*** Opening MATERIAL PROVIDED ***

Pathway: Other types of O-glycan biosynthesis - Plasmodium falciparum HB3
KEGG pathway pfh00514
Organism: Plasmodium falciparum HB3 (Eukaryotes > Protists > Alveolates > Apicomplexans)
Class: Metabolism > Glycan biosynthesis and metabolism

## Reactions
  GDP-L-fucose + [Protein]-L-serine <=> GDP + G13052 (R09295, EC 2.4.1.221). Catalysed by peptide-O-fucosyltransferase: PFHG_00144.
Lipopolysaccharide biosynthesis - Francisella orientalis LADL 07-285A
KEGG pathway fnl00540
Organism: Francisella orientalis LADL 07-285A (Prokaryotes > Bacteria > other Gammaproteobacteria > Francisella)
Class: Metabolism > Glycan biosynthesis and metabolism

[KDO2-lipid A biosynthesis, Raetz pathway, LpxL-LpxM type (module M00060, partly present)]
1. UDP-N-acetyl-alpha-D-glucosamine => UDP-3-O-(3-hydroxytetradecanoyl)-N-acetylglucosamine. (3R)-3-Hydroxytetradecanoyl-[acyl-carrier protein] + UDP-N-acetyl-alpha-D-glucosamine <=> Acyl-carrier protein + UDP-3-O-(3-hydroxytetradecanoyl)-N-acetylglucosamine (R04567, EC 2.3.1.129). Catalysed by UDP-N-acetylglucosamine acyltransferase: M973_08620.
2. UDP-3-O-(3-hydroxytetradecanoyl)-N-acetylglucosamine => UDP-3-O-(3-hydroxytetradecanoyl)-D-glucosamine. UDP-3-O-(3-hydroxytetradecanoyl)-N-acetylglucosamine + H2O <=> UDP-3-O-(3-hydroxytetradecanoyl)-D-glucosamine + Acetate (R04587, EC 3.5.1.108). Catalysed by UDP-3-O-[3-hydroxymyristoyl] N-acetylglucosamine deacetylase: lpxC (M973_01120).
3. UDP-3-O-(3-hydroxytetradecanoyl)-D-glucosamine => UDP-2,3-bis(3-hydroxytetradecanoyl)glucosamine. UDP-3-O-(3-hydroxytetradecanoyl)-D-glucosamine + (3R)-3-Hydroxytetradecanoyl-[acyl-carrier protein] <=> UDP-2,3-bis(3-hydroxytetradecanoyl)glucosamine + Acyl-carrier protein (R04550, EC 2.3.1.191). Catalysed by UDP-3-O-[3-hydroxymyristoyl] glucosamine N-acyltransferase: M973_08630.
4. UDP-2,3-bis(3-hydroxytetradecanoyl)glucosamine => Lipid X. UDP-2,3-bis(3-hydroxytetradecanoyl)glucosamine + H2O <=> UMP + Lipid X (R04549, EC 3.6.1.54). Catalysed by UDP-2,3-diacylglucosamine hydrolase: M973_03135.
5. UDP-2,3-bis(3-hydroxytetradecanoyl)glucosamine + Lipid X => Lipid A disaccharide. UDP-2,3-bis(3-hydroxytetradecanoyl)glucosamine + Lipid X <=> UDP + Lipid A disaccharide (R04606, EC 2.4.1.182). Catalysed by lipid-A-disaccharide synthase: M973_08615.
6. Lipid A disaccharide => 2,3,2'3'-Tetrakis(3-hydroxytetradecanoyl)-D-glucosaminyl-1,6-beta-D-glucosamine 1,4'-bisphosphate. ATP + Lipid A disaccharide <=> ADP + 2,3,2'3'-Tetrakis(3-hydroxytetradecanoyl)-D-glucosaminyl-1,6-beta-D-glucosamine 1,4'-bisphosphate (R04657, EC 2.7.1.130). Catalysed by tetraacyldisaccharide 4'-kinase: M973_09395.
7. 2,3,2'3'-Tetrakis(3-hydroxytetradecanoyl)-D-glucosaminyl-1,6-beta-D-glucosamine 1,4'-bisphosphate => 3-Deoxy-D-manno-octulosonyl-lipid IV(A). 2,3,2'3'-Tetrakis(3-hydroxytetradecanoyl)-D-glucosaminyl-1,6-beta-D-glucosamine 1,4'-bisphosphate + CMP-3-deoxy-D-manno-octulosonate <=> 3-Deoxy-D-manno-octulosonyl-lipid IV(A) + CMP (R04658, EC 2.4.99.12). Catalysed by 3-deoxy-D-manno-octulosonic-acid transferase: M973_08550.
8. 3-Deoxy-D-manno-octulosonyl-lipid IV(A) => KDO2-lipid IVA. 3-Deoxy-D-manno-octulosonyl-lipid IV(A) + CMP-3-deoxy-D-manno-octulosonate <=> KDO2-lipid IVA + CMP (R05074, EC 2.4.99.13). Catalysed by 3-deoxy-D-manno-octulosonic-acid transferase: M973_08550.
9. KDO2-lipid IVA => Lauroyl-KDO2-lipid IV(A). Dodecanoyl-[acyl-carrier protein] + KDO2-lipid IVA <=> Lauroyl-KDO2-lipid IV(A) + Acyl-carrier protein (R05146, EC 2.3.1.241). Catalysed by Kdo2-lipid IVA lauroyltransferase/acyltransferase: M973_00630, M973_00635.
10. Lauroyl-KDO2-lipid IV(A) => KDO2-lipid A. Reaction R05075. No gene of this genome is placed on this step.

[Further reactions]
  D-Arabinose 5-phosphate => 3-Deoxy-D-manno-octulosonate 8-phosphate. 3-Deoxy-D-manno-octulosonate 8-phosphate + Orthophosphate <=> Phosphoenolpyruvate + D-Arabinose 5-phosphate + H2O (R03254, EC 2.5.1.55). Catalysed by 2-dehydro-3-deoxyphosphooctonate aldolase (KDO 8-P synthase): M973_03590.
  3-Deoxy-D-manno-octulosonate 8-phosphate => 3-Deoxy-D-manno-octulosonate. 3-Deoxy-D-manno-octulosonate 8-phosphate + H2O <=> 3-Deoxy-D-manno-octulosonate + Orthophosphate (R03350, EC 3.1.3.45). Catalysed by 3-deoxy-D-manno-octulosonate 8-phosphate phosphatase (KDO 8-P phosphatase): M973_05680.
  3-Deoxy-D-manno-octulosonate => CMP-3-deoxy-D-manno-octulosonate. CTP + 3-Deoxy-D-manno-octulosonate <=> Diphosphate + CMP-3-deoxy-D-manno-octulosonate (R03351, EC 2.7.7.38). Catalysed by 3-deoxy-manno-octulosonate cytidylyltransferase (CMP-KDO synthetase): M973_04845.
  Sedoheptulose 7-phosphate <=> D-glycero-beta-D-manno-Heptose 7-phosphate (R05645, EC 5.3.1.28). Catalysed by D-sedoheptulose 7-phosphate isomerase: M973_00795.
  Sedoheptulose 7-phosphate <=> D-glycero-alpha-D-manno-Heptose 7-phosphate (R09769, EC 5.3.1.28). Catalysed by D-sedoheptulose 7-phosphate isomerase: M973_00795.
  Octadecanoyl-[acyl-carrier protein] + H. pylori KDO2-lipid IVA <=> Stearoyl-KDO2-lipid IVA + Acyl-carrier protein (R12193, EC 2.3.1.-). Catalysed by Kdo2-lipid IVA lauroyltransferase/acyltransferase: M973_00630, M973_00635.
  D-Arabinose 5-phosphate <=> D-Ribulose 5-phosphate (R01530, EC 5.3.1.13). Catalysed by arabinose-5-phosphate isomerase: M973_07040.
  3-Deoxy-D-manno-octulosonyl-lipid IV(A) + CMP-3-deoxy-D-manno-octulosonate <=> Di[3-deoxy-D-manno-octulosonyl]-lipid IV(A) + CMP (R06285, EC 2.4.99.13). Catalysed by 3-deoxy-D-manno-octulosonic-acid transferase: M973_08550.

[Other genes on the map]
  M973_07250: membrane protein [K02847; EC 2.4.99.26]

*** Closing MATERIAL PROVIDED ***

#### PROMPT:
Beginning with the line holding "Lipopolysaccharide biosynthesis - Francisella" and ending with the line holding "3. UDP-3-O-(3-hydroxytetradecanoyl)-D-glucosamine =>", write out the stretch of material above exactly; add no further lines.

#### SOLVED EXERCISE:
Lipopolysaccharide biosynthesis - Francisella orientalis LADL 07-285A
KEGG pathway fnl00540
Organism: Francisella orientalis LADL 07-285A (Prokaryotes > Bacteria > other Gammaproteobacteria > Francisella)
Class: Metabolism > Glycan biosynthesis and metabolism

[KDO2-lipid A biosynthesis, Raetz pathway, LpxL-LpxM type (module M00060, partly present)]
1. UDP-N-acetyl-alpha-D-glucosamine => UDP-3-O-(3-hydroxytetradecanoyl)-N-acetylglucosamine. (3R)-3-Hydroxytetradecanoyl-[acyl-carrier protein] + UDP-N-acetyl-alpha-D-glucosamine <=> Acyl-carrier protein + UDP-3-O-(3-hydroxytetradecanoyl)-N-acetylglucosamine (R04567, EC 2.3.1.129). Catalysed by UDP-N-acetylglucosamine acyltransferase: M973_08620.
2. UDP-3-O-(3-hydroxytetradecanoyl)-N-acetylglucosamine => UDP-3-O-(3-hydroxytetradecanoyl)-D-glucosamine. UDP-3-O-(3-hydroxytetradecanoyl)-N-acetylglucosamine + H2O <=> UDP-3-O-(3-hydroxytetradecanoyl)-D-glucosamine + Acetate (R04587, EC 3.5.1.108). Catalysed by UDP-3-O-[3-hydroxymyristoyl] N-acetylglucosamine deacetylase: lpxC (M973_01120).
3. UDP-3-O-(3-hydroxytetradecanoyl)-D-glucosamine => UDP-2,3-bis(3-hydroxytetradecanoyl)glucosamine. UDP-3-O-(3-hydroxytetradecanoyl)-D-glucosamine + (3R)-3-Hydroxytetradecanoyl-[acyl-carrier protein] <=> UDP-2,3-bis(3-hydroxytetradecanoyl)glucosamine + Acyl-carrier protein (R04550, EC 2.3.1.191). Catalysed by UDP-3-O-[3-hydroxymyristoyl] glucosamine N-acyltransferase: M973_08630.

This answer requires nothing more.